W historii Warszawskiej Giełdy Papierów Wartościowych jest wiele przykładów udanych debiutów wielkich państwowych spółek.
Przed laty inwestorzy indywidualni zarobili na akcjach banku PKO BP. W grudniu ubiegłego roku, tuż po debiucie giełdowym, cena akcji Polskiej Grupy Energetycznej była o kilka procent wyższa niż w ofercie publicznej. Także teraz inwestorzy, zapisując się na akcje PZU, liczyli na zyski z papierów kupionych w ofercie publicznej.
Tak jak w przypadku wielu ofert, tak i w przypadku PZU inwestorzy indywidualni niejako kupują kota w worku.

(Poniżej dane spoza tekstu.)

45. 3-hydroxyacyl-[acyl-carrier-protein] dehydratase (n-C16:1) (rxn07978_c0), EC 4.2.1.59, 4.2.1.58, 4.2.1.60, 4.2.1.61
   (R)-3-hydroxy-cis-palm-9-eoyl-[acyl-carrier protein] → H2O + trans-3-cis-9-palmitoleoyl-[acyl-carrier protein]  (cytosol)

46. enoyl-[acyl-carrier-protein] reductase (NADH) (n-C16:1) (rxn08394_c0), EC 1.3.1.9
   H+ + NADH + trans-3-cis-9-palmitoleoyl-[acyl-carrier protein] ⇌ NAD + Hexadecenoyl-ACP  (cytosol)
   Genes: NC_019748_1_2806645_2807409

47. 3-oxoacyl-[acyl-carrier-protein] synthase (n-C18:1) (rxn08002_c0), EC 2.3.1.179, 2.3.1.41
   H+ + Malonyl-acyl-carrierprotein- + Hexadecenoyl-ACP → CO2 + ACP + 3-oxo-cis-vacc-11-enoyl-[acyl-carrier protein]  (cytosol)
   Genes: NC_019748_1_1023802_1025031

48. 3-oxoacyl-[acyl-carrier-protein] reductase (n-C18:1) (rxn07993_c0), EC 1.1.1.100
   H+ + NADPH + 3-oxo-cis-vacc-11-enoyl-[acyl-carrier protein] ⇌ NADP + (R)-3-hydroxy-cis-vacc-11-enoyl-[acyl-carrier protein]  (cytosol)
   Genes: NC_019748_1_2458423_2459154

49. 3-hydroxyacyl-[acyl-carrier-protein] dehydratase (n-C18:1) (rxn07980_c0), EC 4.2.1.59, 4.2.1.58, 4.2.1.60, 4.2.1.61
   (R)-3-hydroxy-cis-vacc-11-enoyl-[acyl-carrier protein] → H2O + trans-3-cis-11-vacceoyl-[acyl-carrier protein]  (cytosol)

50. enoyl-[acyl-carrier-protein] reductase (NADH) (n-C18:1) (rxn08398_c0), EC 1.3.1.9
   H+ + NADH + trans-3-cis-11-vacceoyl-[acyl-carrier protein] ⇌ NAD + Octadecenoyl-ACP  (cytosol)
   Genes: NC_019748_1_2806645_2807409

51. b-ketoacyl synthetase (Iso-C14:0) (rxn13667_c0), EC 2.3.1.179, 2.3.1.41
   12 H+ + 8 NADPH + 4 Malonyl-acyl-carrierprotein- + Iso-C6:0 ACP → 4 H2O + 4 CO2 + 8 NADP + 4 ACP + Iso-C14:0 ACP  (cytosol)
   Genes: NC_019748_1_1023802_1025031

52. b-ketoacyl synthetase (Iso-C15:0) (rxn13668_c0), EC 2.3.1.179, 2.3.1.41
   12 H+ + 8 NADPH + 4 Malonyl-acyl-carrierprotein- + Iso-C7:0 ACP → 4 H2O + 4 CO2 + 8 NADP + 4 ACP + iso-C15:0 ACP  (cytosol)
   Genes: NC_019748_1_1023802_1025031

53. b-ketoacyl synthetase (C15:0) (rxn13669_c0), EC 2.3.1.179, 2.3.1.41
   15 H+ + 10 NADPH + 5 Malonyl-acyl-carrierprotein- + Fatty Acid (n-C5:0 ACP) → 5 H2O + 5 CO2 + 10 NADP + 5 ACP + pentadecanoyl-ACP (n-C15:0ACP)  (cytosol)
   Genes: NC_019748_1_1023802_1025031

54. b-ketoacyl synthetase (Iso-C16:0) (rxn13671_c0), EC 2.3.1.179, 2.3.1.41
   15 H+ + 10 NADPH + 5 Malonyl-acyl-carrierprotein- + Iso-C6:0 ACP → 5 H2O + 5 CO2 + 10 NADP + 5 ACP + Iso-C16:0 ACP  (cytosol)
   Genes: NC_019748_1_1023802_1025031

55. b-ketoacyl synthetase (C17:0) (rxn13673_c0), EC 2.3.1.179, 2.3.1.41
   18 H+ + 12 NADPH + 6 Malonyl-acyl-carrierprotein- + Fatty Acid (n-C5:0 ACP) → 6 H2O + 6 CO2 + 12 NADP + 6 ACP + heptadecanoyl-ACP (n-C17:0ACP)  (cytosol)
   Genes: NC_019748_1_1023802_1025031

56. MALONYL-ACPDECARBOX-RXN (rxn27984_c0), EC 2.3.1.179, 2.3.1.41
   H+ + Malonyl-acyl-carrierprotein- → CO2 + Acetyl-ACP  (cytosol)
   Genes: NC_019748_1_1023802_1025031

57. Acyl-[acyl-carrier-protein]:malonyl-[acyl-carrier-protein] C-acyltransferase (decarboxylating) (rxn05347_c0), EC 2.3.1.179, 2.3.1.41
   H+ + Malonyl-acyl-carrierprotein- + Acetyl-ACP → CO2 + Acetoacetyl-ACP + ACP  (cytosol)
   Genes: NC_019748_1_1023802_1025031 or NC_019748_1_1466437_1467402 or NC_019748_1_245773_247245

Genes: NC_019748_1_245773_247245, NC_019748_1_2806645_2807409, NC_019748_1_2458423_2459154, NC_019748_1_1023802_1025031, NC_019748_1_1466437_1467402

Składając zapisy, godzą się na cenę maksymalną, pozostawiając w rękach inwestorów instytucjonalnych i oferujących sprawę ustalenia ceny emisyjnej.
Czy PZU da zarobić? Nie podejmuję się odpowiedzieć na to pytanie. Są argumenty za, takie jak optymistyczne wyceny wartości akcji spółki dokonane przez analityków. Ale są też argumenty przeciw.
Nie podoba mi się, że została zwiększona pula papierów dla drobnych ciułaczy. W efekcie każdy z ponad ćwierć miliona zapisujących się kupił tyle akcji, na ile się zapisał. To rodzi ryzyko dodatkowej podaży akcji już w dniu debiutu.